(Saved data entries)
▽

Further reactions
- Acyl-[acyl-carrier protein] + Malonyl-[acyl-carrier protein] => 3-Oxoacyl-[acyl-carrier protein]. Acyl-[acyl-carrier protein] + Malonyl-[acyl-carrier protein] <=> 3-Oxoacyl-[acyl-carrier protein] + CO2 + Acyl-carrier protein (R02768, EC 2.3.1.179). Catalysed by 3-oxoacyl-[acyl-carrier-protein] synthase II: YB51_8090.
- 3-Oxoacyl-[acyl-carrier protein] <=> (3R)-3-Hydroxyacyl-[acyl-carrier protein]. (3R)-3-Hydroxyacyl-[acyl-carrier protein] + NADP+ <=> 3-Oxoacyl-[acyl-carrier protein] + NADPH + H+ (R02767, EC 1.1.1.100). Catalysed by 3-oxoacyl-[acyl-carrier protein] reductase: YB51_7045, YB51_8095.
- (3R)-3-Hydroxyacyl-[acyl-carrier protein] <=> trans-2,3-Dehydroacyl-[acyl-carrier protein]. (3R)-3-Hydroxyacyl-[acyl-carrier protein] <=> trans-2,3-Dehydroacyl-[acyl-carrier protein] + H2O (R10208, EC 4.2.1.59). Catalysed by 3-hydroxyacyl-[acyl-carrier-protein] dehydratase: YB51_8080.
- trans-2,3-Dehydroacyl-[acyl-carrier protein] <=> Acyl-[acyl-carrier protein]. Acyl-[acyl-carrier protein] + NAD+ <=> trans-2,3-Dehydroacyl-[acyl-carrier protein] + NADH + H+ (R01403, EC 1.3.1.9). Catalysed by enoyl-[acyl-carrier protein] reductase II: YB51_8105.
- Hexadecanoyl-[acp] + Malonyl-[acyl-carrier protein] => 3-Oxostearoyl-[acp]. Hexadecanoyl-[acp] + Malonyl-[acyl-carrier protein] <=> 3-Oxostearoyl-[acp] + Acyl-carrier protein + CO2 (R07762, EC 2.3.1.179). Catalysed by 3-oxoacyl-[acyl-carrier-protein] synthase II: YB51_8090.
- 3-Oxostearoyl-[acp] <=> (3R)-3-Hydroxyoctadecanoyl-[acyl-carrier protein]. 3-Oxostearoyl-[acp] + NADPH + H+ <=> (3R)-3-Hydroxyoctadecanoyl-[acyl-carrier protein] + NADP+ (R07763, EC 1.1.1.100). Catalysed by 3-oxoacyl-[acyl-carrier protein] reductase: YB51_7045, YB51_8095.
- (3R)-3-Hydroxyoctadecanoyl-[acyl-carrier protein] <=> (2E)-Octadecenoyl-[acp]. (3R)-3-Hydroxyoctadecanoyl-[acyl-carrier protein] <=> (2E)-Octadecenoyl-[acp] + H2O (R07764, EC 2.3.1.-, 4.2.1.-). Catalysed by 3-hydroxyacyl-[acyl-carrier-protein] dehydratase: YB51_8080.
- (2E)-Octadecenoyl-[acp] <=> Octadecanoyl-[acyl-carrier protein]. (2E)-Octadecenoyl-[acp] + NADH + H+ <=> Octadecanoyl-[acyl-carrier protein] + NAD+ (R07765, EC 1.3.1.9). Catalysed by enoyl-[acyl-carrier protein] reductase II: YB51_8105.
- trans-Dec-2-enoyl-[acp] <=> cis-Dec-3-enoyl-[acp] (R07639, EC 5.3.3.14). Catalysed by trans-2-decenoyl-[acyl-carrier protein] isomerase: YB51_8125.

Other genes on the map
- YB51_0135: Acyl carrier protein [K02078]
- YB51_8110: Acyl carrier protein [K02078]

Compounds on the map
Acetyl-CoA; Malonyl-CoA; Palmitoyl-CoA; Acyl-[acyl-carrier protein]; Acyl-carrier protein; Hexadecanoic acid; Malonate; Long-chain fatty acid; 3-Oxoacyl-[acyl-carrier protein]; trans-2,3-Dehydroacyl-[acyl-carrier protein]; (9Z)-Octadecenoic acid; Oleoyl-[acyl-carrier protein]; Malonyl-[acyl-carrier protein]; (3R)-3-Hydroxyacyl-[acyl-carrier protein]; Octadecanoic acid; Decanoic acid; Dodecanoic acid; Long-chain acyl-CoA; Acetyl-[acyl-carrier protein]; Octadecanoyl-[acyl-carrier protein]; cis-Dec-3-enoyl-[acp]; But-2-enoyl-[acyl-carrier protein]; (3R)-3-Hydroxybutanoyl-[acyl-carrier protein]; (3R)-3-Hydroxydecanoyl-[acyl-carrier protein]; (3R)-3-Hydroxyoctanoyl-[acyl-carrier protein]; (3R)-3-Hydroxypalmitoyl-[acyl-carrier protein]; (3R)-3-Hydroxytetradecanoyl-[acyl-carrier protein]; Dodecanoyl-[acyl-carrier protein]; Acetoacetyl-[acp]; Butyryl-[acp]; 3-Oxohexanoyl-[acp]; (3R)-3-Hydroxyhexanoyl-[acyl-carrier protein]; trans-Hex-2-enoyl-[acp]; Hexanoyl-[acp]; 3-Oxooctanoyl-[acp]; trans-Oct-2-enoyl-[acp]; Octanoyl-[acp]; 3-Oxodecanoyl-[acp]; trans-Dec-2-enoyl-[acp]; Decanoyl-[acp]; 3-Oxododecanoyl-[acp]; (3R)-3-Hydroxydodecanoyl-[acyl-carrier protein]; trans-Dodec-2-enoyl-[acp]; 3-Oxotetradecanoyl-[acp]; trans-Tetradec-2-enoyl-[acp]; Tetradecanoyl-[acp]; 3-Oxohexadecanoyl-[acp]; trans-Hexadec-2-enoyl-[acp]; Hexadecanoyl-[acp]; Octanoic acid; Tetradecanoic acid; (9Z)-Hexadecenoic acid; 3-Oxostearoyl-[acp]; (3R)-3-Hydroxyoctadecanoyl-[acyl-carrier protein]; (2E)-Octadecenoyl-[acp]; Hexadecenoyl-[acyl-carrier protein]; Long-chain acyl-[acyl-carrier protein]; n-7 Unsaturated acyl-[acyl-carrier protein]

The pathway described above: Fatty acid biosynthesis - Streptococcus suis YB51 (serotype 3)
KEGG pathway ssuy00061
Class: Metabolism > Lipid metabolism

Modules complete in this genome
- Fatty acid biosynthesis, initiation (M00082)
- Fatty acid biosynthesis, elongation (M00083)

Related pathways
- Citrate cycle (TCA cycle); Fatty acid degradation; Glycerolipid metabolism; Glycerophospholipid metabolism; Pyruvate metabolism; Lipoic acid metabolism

△

• PROBLEM DETAILS
Repeat all the records without altering a single word.

• ANSWER TO THIS PROBLEM
Further reactions
- Acyl-[acyl-carrier protein] + Malonyl-[acyl-carrier protein] => 3-Oxoacyl-[acyl-carrier protein]. Acyl-[acyl-carrier protein] + Malonyl-[acyl-carrier protein] <=> 3-Oxoacyl-[acyl-carrier protein] + CO2 + Acyl-carrier protein (R02768, EC 2.3.1.179). Catalysed by 3-oxoacyl-[acyl-carrier-protein] synthase II: YB51_8090.
- 3-Oxoacyl-[acyl-carrier protein] <=> (3R)-3-Hydroxyacyl-[acyl-carrier protein]. (3R)-3-Hydroxyacyl-[acyl-carrier protein] + NADP+ <=> 3-Oxoacyl-[acyl-carrier protein] + NADPH + H+ (R02767, EC 1.1.1.100). Catalysed by 3-oxoacyl-[acyl-carrier protein] reductase: YB51_7045, YB51_8095.
- (3R)-3-Hydroxyacyl-[acyl-carrier protein] <=> trans-2,3-Dehydroacyl-[acyl-carrier protein]. (3R)-3-Hydroxyacyl-[acyl-carrier protein] <=> trans-2,3-Dehydroacyl-[acyl-carrier protein] + H2O (R10208, EC 4.2.1.59). Catalysed by 3-hydroxyacyl-[acyl-carrier-protein] dehydratase: YB51_8080.
- trans-2,3-Dehydroacyl-[acyl-carrier protein] <=> Acyl-[acyl-carrier protein]. Acyl-[acyl-carrier protein] + NAD+ <=> trans-2,3-Dehydroacyl-[acyl-carrier protein] + NADH + H+ (R01403, EC 1.3.1.9). Catalysed by enoyl-[acyl-carrier protein] reductase II: YB51_8105.
- Hexadecanoyl-[acp] + Malonyl-[acyl-carrier protein] => 3-Oxostearoyl-[acp]. Hexadecanoyl-[acp] + Malonyl-[acyl-carrier protein] <=> 3-Oxostearoyl-[acp] + Acyl-carrier protein + CO2 (R07762, EC 2.3.1.179). Catalysed by 3-oxoacyl-[acyl-carrier-protein] synthase II: YB51_8090.
- 3-Oxostearoyl-[acp] <=> (3R)-3-Hydroxyoctadecanoyl-[acyl-carrier protein]. 3-Oxostearoyl-[acp] + NADPH + H+ <=> (3R)-3-Hydroxyoctadecanoyl-[acyl-carrier protein] + NADP+ (R07763, EC 1.1.1.100). Catalysed by 3-oxoacyl-[acyl-carrier protein] reductase: YB51_7045, YB51_8095.
- (3R)-3-Hydroxyoctadecanoyl-[acyl-carrier protein] <=> (2E)-Octadecenoyl-[acp]. (3R)-3-Hydroxyoctadecanoyl-[acyl-carrier protein] <=> (2E)-Octadecenoyl-[acp] + H2O (R07764, EC 2.3.1.-, 4.2.1.-). Catalysed by 3-hydroxyacyl-[acyl-carrier-protein] dehydratase: YB51_8080.
- (2E)-Octadecenoyl-[acp] <=> Octadecanoyl-[acyl-carrier protein]. (2E)-Octadecenoyl-[acp] + NADH + H+ <=> Octadecanoyl-[acyl-carrier protein] + NAD+ (R07765, EC 1.3.1.9). Catalysed by enoyl-[acyl-carrier protein] reductase II: YB51_8105.
- trans-Dec-2-enoyl-[acp] <=> cis-Dec-3-enoyl-[acp] (R07639, EC 5.3.3.14). Catalysed by trans-2-decenoyl-[acyl-carrier protein] isomerase: YB51_8125.

Other genes on the map
- YB51_0135: Acyl carrier protein [K02078]
- YB51_8110: Acyl carrier protein [K02078]

Compounds on the map
Acetyl-CoA; Malonyl-CoA; Palmitoyl-CoA; Acyl-[acyl-carrier protein]; Acyl-carrier protein; Hexadecanoic acid; Malonate; Long-chain fatty acid; 3-Oxoacyl-[acyl-carrier protein]; trans-2,3-Dehydroacyl-[acyl-carrier protein]; (9Z)-Octadecenoic acid; Oleoyl-[acyl-carrier protein]; Malonyl-[acyl-carrier protein]; (3R)-3-Hydroxyacyl-[acyl-carrier protein]; Octadecanoic acid; Decanoic acid; Dodecanoic acid; Long-chain acyl-CoA; Acetyl-[acyl-carrier protein]; Octadecanoyl-[acyl-carrier protein]; cis-Dec-3-enoyl-[acp]; But-2-enoyl-[acyl-carrier protein]; (3R)-3-Hydroxybutanoyl-[acyl-carrier protein]; (3R)-3-Hydroxydecanoyl-[acyl-carrier protein]; (3R)-3-Hydroxyoctanoyl-[acyl-carrier protein]; (3R)-3-Hydroxypalmitoyl-[acyl-carrier protein]; (3R)-3-Hydroxytetradecanoyl-[acyl-carrier protein]; Dodecanoyl-[acyl-carrier protein]; Acetoacetyl-[acp]; Butyryl-[acp]; 3-Oxohexanoyl-[acp]; (3R)-3-Hydroxyhexanoyl-[acyl-carrier protein]; trans-Hex-2-enoyl-[acp]; Hexanoyl-[acp]; 3-Oxooctanoyl-[acp]; trans-Oct-2-enoyl-[acp]; Octanoyl-[acp]; 3-Oxodecanoyl-[acp]; trans-Dec-2-enoyl-[acp]; Decanoyl-[acp]; 3-Oxododecanoyl-[acp]; (3R)-3-Hydroxydodecanoyl-[acyl-carrier protein]; trans-Dodec-2-enoyl-[acp]; 3-Oxotetradecanoyl-[acp]; trans-Tetradec-2-enoyl-[acp]; Tetradecanoyl-[acp]; 3-Oxohexadecanoyl-[acp]; trans-Hexadec-2-enoyl-[acp]; Hexadecanoyl-[acp]; Octanoic acid; Tetradecanoic acid; (9Z)-Hexadecenoic acid; 3-Oxostearoyl-[acp]; (3R)-3-Hydroxyoctadecanoyl-[acyl-carrier protein]; (2E)-Octadecenoyl-[acp]; Hexadecenoyl-[acyl-carrier protein]; Long-chain acyl-[acyl-carrier protein]; n-7 Unsaturated acyl-[acyl-carrier protein]

The pathway described above: Fatty acid biosynthesis - Streptococcus suis YB51 (serotype 3)
KEGG pathway ssuy00061
Class: Metabolism > Lipid metabolism

Modules complete in this genome
- Fatty acid biosynthesis, initiation (M00082)
- Fatty acid biosynthesis, elongation (M00083)

Related pathways
- Citrate cycle (TCA cycle); Fatty acid degradation; Glycerolipid metabolism; Glycerophospholipid metabolism; Pyruvate metabolism; Lipoic acid metabolism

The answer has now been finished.